A week later, we were getting a lumbar MRI.  She was in such pain during the MRI, but made it through.  On our way home, we had stopped to see my friend who lived near the hospital.  Her husband said "Don't worry everything is fine, you know something is wrong if they don't let you leave, or if they call you back in right away.”  Well, little did I know that the phone I left in my car had two missed calls - one from the doctor telling me to call him back, it was urgent, and another from the hospital telling us to come back for another MRI.

As I heard those two messages, I was scared, and my friend and her husband prayed for me.  I got back in the car with Calli, and told her we had to go back and get another 2 hour MRI.  On the way, I spoke to the doctor, and that is when he told me that she had a very large tumor IN her spinal cord.  That’s when everything went numb.  I had to tell Calli, and she cried for a minute, but perked up right away and shared a scripture with me to comfort ME.  

So, a day later, we ended up at the Children's Hospital of Philadelphia to meet with a neurosurgeon. By then she could not walk anymore without falling.   Two days after that,  we kissed our baby as she rode into the operating room to have three quarters of her backbone removed, in an effort to try to resect a tumor.  

All along, we were told that 99% of tumors found in the spinal cord were benign.  Well, as our luck had it, she has the most rare, most aggressive kind. It could not all be removed, and they found even more all up and down her spinal cord.  Glioblastoma Multiforme.  Huh? That is a brain tumor, in her spinal cord, and it is a stage 4.

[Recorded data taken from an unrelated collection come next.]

USP30, TSPAN14, PBDC1, PHYHIPL, SGK2, ZDHHC12, MED20, GSTM1, WDR1, DAAM2, DUSP19, SPNS2, AGA, MT2A, LPAR1, HIBADH, CDK18, RHOU, TUBD1, RELB, HDAC1, GSN, MSANTD3-TMEFF1, SLC25A32, RAPGEF3,
FOXN3, RHOB, MTFR1, WIPF1, BLOC1S1, SLC52A2, PACC1, PDGFRA, CLCC1, LRP4, SLC38A2, FBXW8, METTL15P1, TNS1, CLIC4, GSS, HEPACAM, RCAN2, PPP3CB, S100A4, LATS2, DCAF4L1, RAB9A, TMC7, KCNJ10,
DGUOK, LITAF, AGTRAP, MTHFS, BFAR, RALGDS, NSMCE1, DNAAF10, CYB5B, POGLUT2, ZKSCAN5, EIF4A3, TMEM201, LRP10, PTPRD, FBXO36, RAB29, FA2H, SPTBN1, NFE2L2, EGFR, GAB1, CERS2, PCP2, NPC2,
RPN1, CEROX1, CDK4, COX16, FCGR1BP, DHCR7, ERGIC1, TPRKB, NOL7, MTHFD2, EMC8, H4C16, CDR2L, NBAS, MCM3, TMEM176B, NDUFA7, SNX9, SLX1B, ORMDL2, NIPSNAP3A, IFI27, H3C13, NINJ2, TMEM205,
CHD1L, AK3, DCP1B, PHC1, AKR7A3, ALDH4A1, PPP1R17, MID1IP1, SH3BGRL3, SHB, DDA1, MTFR1L, SLC33A2, PAOX, RNF5, UNC5B, ST18, MEPCE, RDH5, NGDN, ERCC1, NRBP2, PLEKHG1, ATP5MC2, ATG4B,
DCXR, COG4, DDRGK1, SEPTIN8, PLP1, PEX16, FMNL2, ST7L, CDK5, XAF1, CLN3, TCTA, CHMP2A, GPT, PHC2, MTCP1, POP4, VANGL1, CAT, CAB39L, SECISBP2, CDH20, SVIL, DNAJB2, BCAP31,
TMEM33, BMP2K, CBX2, ITIH3, COMMD2, RNPEPL1, ELOVL7, GALK1, MANBA, ATP2C1, USP6NL, RBBP9, GPATCH2, TIMM10B, TEX261, MANF, GNAI2, DEPDC5, HMGN2, PCSK7, DERL2, MKS1, HHATL, RPS6, KLC1,
VAT1, RASSF4, DHFR, SLC25A1, TJAP1, ZBTB21, DNAAF5, ARRDC3, SLC44A1, KRCC1, DERA, HYAL1, CSF1, PLOD3, MYDGF, EFCAB14, LBR, RELA, PHLDB1, CYSTM1, GNG11, PPIL2, DIABLO, KNSTRN, MRPL35,
PMP22, CNIH4, SLC25A29, GPR17, CCP110, FAABTP, PPP1R15A, IMP4, MMP15, ACSS2, KLHL4, AARS2, TFPT, DLG5, TRDMT1, H3C2, GPM6B, MAP4K5, ARSG, HINT3, TMEM209, ALDH16A1, SGCE, BFSP2, ATP11A,
CORO1B, RDH12, PIGU, FADS6, ARHGAP23, CASKIN2, GTF3C5, SLC38A9, HACD1, S100A1, GATAD2A, ATP1B3, PTGDS, JTB, BANF1, EXOC7, ZSCAN22, TMEM161A, DECR1, CDT1, BCL2L1, YBX3, NSMCE4A, ST6GAL1, YIPF3,
ZNF688, UBAC2, POC1B, STX5, GPS2, CR1, BOLA2B, IFI27L1, PLLP, TNS2, YJEFN3, ERMN, EVI2A, LEPROT, SLC20A2, PIGV, ZNF536, EML1, FZD7, FGF7, HSD17B10, ELOVL1, PDGFA, RNASEK, GINS2,
RAP1A, RPL37A, BUD31, H2BC21, GRB14, SFT2D2, POLE2, IL33, PLA2G4A, TMC8, FAAP100, MPDU1, DENND11, ATG4A, MICU2, ZNF524, SSNA1, TSPAN2, PNKP, HSD17B11, SHTN1, SMOX, DNM3, PDLIM1, HSD3B7,
AFAP1L2, WASF2, PEDS1, RGMA, TMEM134, METTL23, CHCHD3, PHF10, SLC35F6, MAGT1, FBXO7, LAP3, GNA12, GTF2I, H2AC19, NDE1, SNX15, PRKCSH, FDPS, ENPP6, GET4, EPN2, URM1, EDEM1, BOLA1,
CYBC1, RASL12, SYPL1, LSM5, CTDSP2, FKBP1C, NKX6-2, OPALIN, PPT2, NAT8, ECH1, GAL3ST1, OLIG1, PCID2, H4C4, PAXX, RHOG, XKR8, CNN3, ZC3HAV1, AAMDC, CCDC89, SLC12A2, NFKBIA, SELENOM,
ITSN2, ARFGAP3, RASGRP2, SRI, WASHC3, LDB3, ZDHHC24, DCLRE1B, COBLL1, HSF1, LIG3, CEP95, NUDT4, RAB33A, FLII, SLC22A5, FRMD5, BRI3, TXLNA, CA14, FAM234B, CYTH1, STT3A, GLO1, PRRC2A,
FABP5, ZNF800, PLEKHF1, NOL3, HCFC2, ACOT1, ZDHHC9, SLC25A27, PXN, TGFBI, TMEM9B, PTPDC1, GPT2, SLC71A1, LRMDA, TMEM223, SLC68A1, SLC4A2, SOX8, CTDSP1, SH2B2, GINS4, SLC45A3, STAMBP, ANKUB1,
HAUS8, INIP, GAMT, AP2S1, LCT, TLE1, GNPNAT1, EHD1, SREBF2, PRIM1, GABRR2, GINM1, ATOX1, ENPP1, TLN1, TRABD, GPR107, BAG3, RFTN2, APOOL, MCAM, DDX39A, PDXK, TMEM141, PLPP2,
RAB31, RAD51D, PDLIM2, NEK3, LRCH4, SLPI, AVEN, SCD, HCN2, INPP5K, MYNN, NABP2, TRADD, RHOA, TMED7-TICAM2, LRRN1, HIP1, ACAP2, ARSK, SLC2A1, AP1S2, RAB10, MCRIP1, MAP3K11, NMRK1,
SMAD7, MAPKAPK2, NAGA, MARCHF8, RPS26, KLK6, EIF4H, SMOC1, GDPD3, LMF2, CRYBG2, LUC7L, SPSB1, BCKDHA, TMED7, DNAJC19, DUSP16, MED8, HADH, NECAP2, RNF7, KIF13A, MCEE, PPCS, TCN2,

We spent three whole weeks with Calli in the hospital PICU, oncology and rehab. They told us that she would never feel her left foot again, but three days after surgery she did.  They said she would need a brace for months, possibly a year or so, and she graduated out of it in just two days. They tell us that no matter what they do, she will die. Well, they have been wrong before, and we believe that Calli is a HERO, and a FIGHTER and she will prove them wrong again.

She has just finished 6 1/2 week of full cranio-spinal radiation, and Temodar chemotherapy.  We get a 6 week break, and then will have another MRI. Then what?  They say three different chemo drugs for a year. Then what?

Calli is my hero, she is strong, always upbeat, has never believed their diagnosis of death, and has proven that a positive attitude really changes you and heals you!  We are all believing and knowing that God will heal Calli.

Written by Lucy Derstine, Calli’s Mom
August 2011

Sadly, Calli passed away on July 4, 2012 at the age of 15.